Using the data beneath this instruction, retype only the lines from the one that contains "D-erythro-1-(Imidazol-4-yl)glycerol 3-phosphate ->" down to the one that contains "Genes: unknown gene", both included, exactly as they appear.
= Beginning of Section =
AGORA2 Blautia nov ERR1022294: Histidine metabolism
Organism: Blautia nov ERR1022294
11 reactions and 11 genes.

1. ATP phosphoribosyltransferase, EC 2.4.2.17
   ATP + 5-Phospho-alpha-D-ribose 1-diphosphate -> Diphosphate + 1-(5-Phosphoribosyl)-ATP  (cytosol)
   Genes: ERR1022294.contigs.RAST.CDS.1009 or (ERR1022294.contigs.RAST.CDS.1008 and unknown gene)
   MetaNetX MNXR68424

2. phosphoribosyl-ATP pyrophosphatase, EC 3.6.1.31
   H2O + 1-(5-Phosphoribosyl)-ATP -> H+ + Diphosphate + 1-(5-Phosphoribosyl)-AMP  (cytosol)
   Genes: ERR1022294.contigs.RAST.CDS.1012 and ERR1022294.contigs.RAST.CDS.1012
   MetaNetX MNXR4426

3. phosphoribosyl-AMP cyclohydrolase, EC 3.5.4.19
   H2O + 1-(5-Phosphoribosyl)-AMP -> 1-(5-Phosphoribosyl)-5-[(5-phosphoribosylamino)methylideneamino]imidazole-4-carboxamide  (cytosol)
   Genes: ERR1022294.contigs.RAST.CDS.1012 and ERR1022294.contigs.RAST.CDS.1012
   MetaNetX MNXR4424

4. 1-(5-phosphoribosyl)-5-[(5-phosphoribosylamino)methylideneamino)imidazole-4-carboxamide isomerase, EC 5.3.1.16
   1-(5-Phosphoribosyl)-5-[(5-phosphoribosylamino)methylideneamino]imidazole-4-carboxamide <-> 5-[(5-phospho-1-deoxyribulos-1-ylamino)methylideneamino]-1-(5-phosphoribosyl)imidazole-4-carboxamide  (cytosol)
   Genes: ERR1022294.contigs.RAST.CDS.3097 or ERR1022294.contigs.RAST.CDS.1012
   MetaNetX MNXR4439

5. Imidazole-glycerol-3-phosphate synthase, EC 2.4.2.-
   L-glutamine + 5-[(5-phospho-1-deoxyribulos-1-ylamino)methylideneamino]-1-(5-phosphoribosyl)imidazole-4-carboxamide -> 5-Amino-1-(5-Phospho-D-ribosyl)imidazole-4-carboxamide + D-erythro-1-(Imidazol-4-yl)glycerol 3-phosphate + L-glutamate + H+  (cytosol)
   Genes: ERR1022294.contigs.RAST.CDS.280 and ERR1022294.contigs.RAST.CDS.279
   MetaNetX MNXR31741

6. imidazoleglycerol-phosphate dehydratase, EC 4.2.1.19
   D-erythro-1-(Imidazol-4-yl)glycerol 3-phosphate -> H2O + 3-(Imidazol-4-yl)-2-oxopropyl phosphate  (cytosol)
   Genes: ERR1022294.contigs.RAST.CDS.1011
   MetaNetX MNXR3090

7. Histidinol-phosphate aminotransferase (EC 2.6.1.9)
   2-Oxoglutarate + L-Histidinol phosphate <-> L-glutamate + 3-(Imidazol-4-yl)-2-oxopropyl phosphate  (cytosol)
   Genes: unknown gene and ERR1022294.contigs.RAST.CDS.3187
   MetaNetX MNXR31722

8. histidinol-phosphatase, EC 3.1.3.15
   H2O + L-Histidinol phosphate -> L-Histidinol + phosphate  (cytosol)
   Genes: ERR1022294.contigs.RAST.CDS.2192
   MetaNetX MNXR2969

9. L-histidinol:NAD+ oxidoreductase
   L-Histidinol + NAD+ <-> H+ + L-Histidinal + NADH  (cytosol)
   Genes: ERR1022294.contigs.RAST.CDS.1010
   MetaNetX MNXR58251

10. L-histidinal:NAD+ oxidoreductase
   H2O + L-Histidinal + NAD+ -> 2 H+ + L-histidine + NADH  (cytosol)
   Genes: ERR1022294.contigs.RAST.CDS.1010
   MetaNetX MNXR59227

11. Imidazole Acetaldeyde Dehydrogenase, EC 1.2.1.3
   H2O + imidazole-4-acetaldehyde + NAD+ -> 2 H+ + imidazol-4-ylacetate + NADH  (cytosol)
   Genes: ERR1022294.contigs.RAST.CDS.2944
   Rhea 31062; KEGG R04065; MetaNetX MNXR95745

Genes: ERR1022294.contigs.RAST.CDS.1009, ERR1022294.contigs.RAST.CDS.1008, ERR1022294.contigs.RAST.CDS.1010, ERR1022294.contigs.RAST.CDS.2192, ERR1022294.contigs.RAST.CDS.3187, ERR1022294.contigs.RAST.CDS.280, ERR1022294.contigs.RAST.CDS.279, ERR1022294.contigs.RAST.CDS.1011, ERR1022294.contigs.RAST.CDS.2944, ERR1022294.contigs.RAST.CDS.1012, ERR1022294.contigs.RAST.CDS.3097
= End of Section =
Answer space:
   D-erythro-1-(Imidazol-4-yl)glycerol 3-phosphate -> H2O + 3-(Imidazol-4-yl)-2-oxopropyl phosphate  (cytosol)
   Genes: ERR1022294.contigs.RAST.CDS.1011
   MetaNetX MNXR3090

7. Histidinol-phosphate aminotransferase (EC 2.6.1.9)
   2-Oxoglutarate + L-Histidinol phosphate <-> L-glutamate + 3-(Imidazol-4-yl)-2-oxopropyl phosphate  (cytosol)
   Genes: unknown gene and ERR1022294.contigs.RAST.CDS.3187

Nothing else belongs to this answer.